Gabriel Byrne
airdate March 11, 2008
Though he discovered his passion for acting later in life, Gabriel Byrne has made up for lost time. He earned a Tony nod for his stage work and a Volta award for lifetime achievement in acting. He also received an Oscar nod as a film producer. The Dublin native previously held various jobs, including archaeologist, cook, bullfighter and Spanish schoolteacher. A well-known human rights activist, Byrne helped launch Amnesty International's Imagine campaign. He currently stars in the HBO series, In Treatment.
Gabriel Byrne
Tavis: I'm pleased to welcome Gabriel Byrne to this program. The talented actor currently starts in the critically acclaimed HBO series "In Treatment." The show airs weeknights at 9:30 with a cast that includes Blair Underwood. Here now, a scene from "In Treatment."
[Clip]
Tavis: It's nice to meet you.
Gabriel Byrne: You too, Tavis.
Tavis: Glad to have you here.
Byrne: Thank you.
Tavis: I didn't know what clip they were going to play, and that's a fascinating choice because I'll let you explain what the series is but the clip we see now is you sitting, talking to your therapist, but you in fact play a therapist on the show. So I'll let you explain what the series is.

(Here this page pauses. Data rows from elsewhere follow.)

One subsystem of GCA_003269275.1 (dienerlab/2026_strain_course), a genome-scale metabolic model of an organism or community that the file does not name: 30 reactions and 10 genes.

- H2O + ATP => Phosphate + H+ + ADP in the cytosol. ATP phosphohydrolase (protein-secreting) (EC 7.1.2.2), encoded by QLTS01000005_1_91 or QLTS01000001_1_331 or QLTS01000001_1_517 or QLTS01000001_1_656 or QLTS01000003_1_84 or QLTS01000006_1_47. KEGG R00086; MetaNetX MNXR96131.
- H2O + NAD => 2 H+ + AMP + Nicotinamide ribonucleotide in the cytosol. NAD+ phosphohydrolase (EC 3.6.1.23, 3.6.1.9), encoded by QLTS01000002_1_16. KEGG R00103; MetaNetX MNXR101861.
- ATP + 2'-Deoxy-5-hydroxymethylcytidine-5'-diphosphate <=> ADP + 2'-Deoxy-5-hydroxymethylcytidine-5'-triphosphate in the cytosol. ATP:2'-deoxy-5-hydroxymethylcytidine-5'-diphosphate phosphotransferase (EC 2.7.4.6), encoded by QLTS01000001_1_569. KEGG R00139; MetaNetX MNXR106405.
- ATP + UDP <=> ADP + UTP in the cytosol. ATP:UDP phosphotransferase (EC 2.7.4.6), encoded by QLTS01000001_1_569. KEGG R00156; MetaNetX MNXR101935.
- H2O + UTP => PPi + 2 H+ + UMP in the cytosol. Uridine triphosphate pyrophosphohydrolase (EC 3.6.1.23, 3.6.1.9), encoded by QLTS01000002_1_16. KEGG R00662; MetaNetX MNXR102055.
- H2O + FAD => 2 H+ + AMP + FMN in the cytosol. FAD nucleotidohydrolase (EC 3.6.1.23, 3.6.1.9), encoded by QLTS01000002_1_16. KEGG R00160; MetaNetX MNXR99209.
- H2O + UDP-glucose => 2 H+ + UMP + Glucose-1-phosphate in the cytosol. UDP-glucose glucophosphohydrolase (EC 3.6.1.23, 3.6.1.9), encoded by QLTS01000002_1_16. MetaNetX MNXR105070.
- ATP + GDP <=> ADP + GTP in the cytosol. ATP:GDP phosphotransferase (EC 2.7.4.6), encoded by QLTS01000001_1_569. KEGG R00330; MetaNetX MNXR96119.
- ATP + NDP <=> ADP + NTP in the cytosol. ATP:nucleoside-diphosphate phosphotransferase (EC 2.7.4.6), encoded by QLTS01000001_1_569. KEGG R00331; MetaNetX MNXR106478.
- H2O + GTP => PPi + 2 H+ + GMP in the cytosol. GTP diphosphohydrolase (diphosphate-forming) (EC 3.6.1.23, 3.6.1.9), encoded by QLTS01000002_1_16. KEGG R00426; MetaNetX MNXR102052.
- H2O + 3-phosphoadenylylsulfate => 2 H+ + Adenosine 3-5-bisphosphate + Sulfate in the cytosol. 3'-phosphoadenylyl-sulfate sulfohydrolase (EC 3.6.1.23, 3.6.1.9), encoded by QLTS01000002_1_16. KEGG R00507; MetaNetX MNXR102378.
- ATP + CDP <=> ADP + CTP in the cytosol. ATP:CDP phosphotransferase (EC 2.7.4.6), encoded by QLTS01000001_1_569. KEGG R00570; MetaNetX MNXR101936.
- ATP + IDP <=> ADP + ITP in the cytosol. ATP:IDP phosphotransferase (EC 2.7.4.6), encoded by QLTS01000001_1_569. KEGG R00722; MetaNetX MNXR101941.
- H2O + ITP => PPi + 2 H+ + IMP in the cytosol. Inosine 5'-triphosphate pyrophosphohydrolase (EC 3.6.1.23, 3.6.1.9), encoded by QLTS01000002_1_16. KEGG R00720; MetaNetX MNXR102056.
- ATP + dADP <=> ADP + dATP in the cytosol. ATP:dADP phosphotransferase (EC 2.7.4.6), encoded by QLTS01000001_1_569. KEGG R01137; MetaNetX MNXR101940.
- ATP + dTDP <=> ADP + TTP in the cytosol. ATP:dTDP phosphotransferase (EC 2.7.4.6), encoded by QLTS01000001_1_569. KEGG R02093; MetaNetX MNXR101937.
- ATP + dCDP <=> ADP + dCTP in the cytosol. ATP:dCDP phosphotransferase (EC 2.7.4.6), encoded by QLTS01000001_1_569. KEGG R02326; MetaNetX MNXR101939.
- ATP + dUDP <=> ADP + dUTP in the cytosol. ATP:dUDP phosphotransferase (EC 2.7.4.6), encoded by QLTS01000001_1_569. KEGG R02331; MetaNetX MNXR101938.
- H2O + dUTP => PPi + 2 H+ + dUMP in the cytosol. dUTP nucleotidohydrolase (EC 3.6.1.23, 3.6.1.9), encoded by QLTS01000002_1_16. KEGG R02100; MetaNetX MNXR97822.
- H2O + XTP => PPi + 2 H+ + XMP in the cytosol. XTP pyrophosphohydrolase (EC 3.6.1.23, 3.6.1.9), encoded by QLTS01000002_1_16. KEGG R02720; MetaNetX MNXR102051.
- H2O + Deamido-NAD => 2 H+ + AMP + Nicotinate ribonucleotide in the cytosol. Deamino-NAD+ nucleotidohydrolase (EC 3.6.1.23, 3.6.1.9), encoded by QLTS01000002_1_16. KEGG R03004; MetaNetX MNXR97624.
- H2O + Dephospho-CoA => 2 H+ + AMP + Phosphopantetheine in the cytosol. Dephospho-CoA nucleotidohydrolase (EC 3.6.1.23, 3.6.1.9), encoded by QLTS01000002_1_16. KEGG R03036; MetaNetX MNXR97763.
- ATP + dIDP <=> ADP + dITP in the cytosol. ATP:dIDP phosphotransferase (EC 2.7.4.6), encoded by QLTS01000001_1_569. KEGG R03530; MetaNetX MNXR101934.
- H2O + dITP => PPi + 2 H+ + dIMP in the cytosol. 2'-Deoxyinosine-5'-triphosphate pyrophosphohydrolase (EC 3.6.1.23, 3.6.1.9), encoded by QLTS01000002_1_16. KEGG R03531; MetaNetX MNXR102050.
- H2O + Dinucleotide => 2 Mononucleotide in the cytosol. Dinucleotide nucleotidohydrolase (EC 3.6.1.23, 3.6.1.9), encoded by QLTS01000002_1_16. KEGG R00056; MetaNetX MNXR106363.
- ATP + Deoxynucleoside phosphate <=> ADP + Deoxynucleoside diphosphate in the cytosol. ATP:deoxynucleoside-phosphate phosphotransferase (EC 2.7.4.25, 2.7.4.14, 2.7.4.13), encoded by QLTS01000001_1_112.
- H2O + 6-Thioinosine-5'-triphosphate => PPi + H+ + 6-Thioinosine 5'-monophosphate in the cytosol. inosine triphosphate pyrophosphatase (EC 3.6.1.23, 3.6.1.9), encoded by QLTS01000002_1_16. KEGG R08243; MetaNetX MNXR111800.
- H2O + dGTP => PPi + 2 H+ + dGMP in the cytosol. 2'-Deoxyguanosine 5'-triphosphate diphosphohydrolase (EC 3.6.1.23, 3.6.1.9), encoded by QLTS01000002_1_16. KEGG R01855; MetaNetX MNXR102049.
- H+ + ATP + dGMP <=> ADP + dGDP in the cytosol. ATP:(d)GMP phosphotransferase (EC 2.7.4.8), encoded by QLTS01000001_1_168. KEGG R02090; MetaNetX MNXR97320.
- ATP + dGDP <=> ADP + dGTP in the cytosol. ATP:dGDP phosphotransferase (EC 2.7.4.6), encoded by QLTS01000001_1_569. KEGG R01857; MetaNetX MNXR96118.

Subsystem: pyrimidine deoxyribonucleotides de novo biosynthesis I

Byrne: Well, the structure of it is - the structure of the series is kind of unusual. You have a doctor, whom I play, who has four patients of various temperaments that you see him interact with over the week, and then on Friday, on the last day of the week, you see him interact with his therapist. So with that knowledge, you then come back to see the next week, having had an insight into what he thinks about his patients.
So part of - I think of the success of the program is that it puts the audience in the room with these two people, and it allows the audience to become the unseen third party in the room so that you get, because you have this knowledge of what my character has in his head, you then see the patients with this knowledge that you have surreptitiously, by the way, gained by spying on him in his therapy.
Because there is a voyeuristic element to the whole thing, the whole notion of being able to listen in on the private conversation and thought of two people is kind of fascinating.
Tavis: I'm glad you raised the word voyeurism, because when I first saw it, my thought was - and I'm curious to juxtapose my thought against yours. My first thought when I saw it, Gabriel, was whether or not a TV audience, an American TV audience - because this series is based on something that runs in Israel.
Byrne: Yes.
Tavis: Very successful in Israel.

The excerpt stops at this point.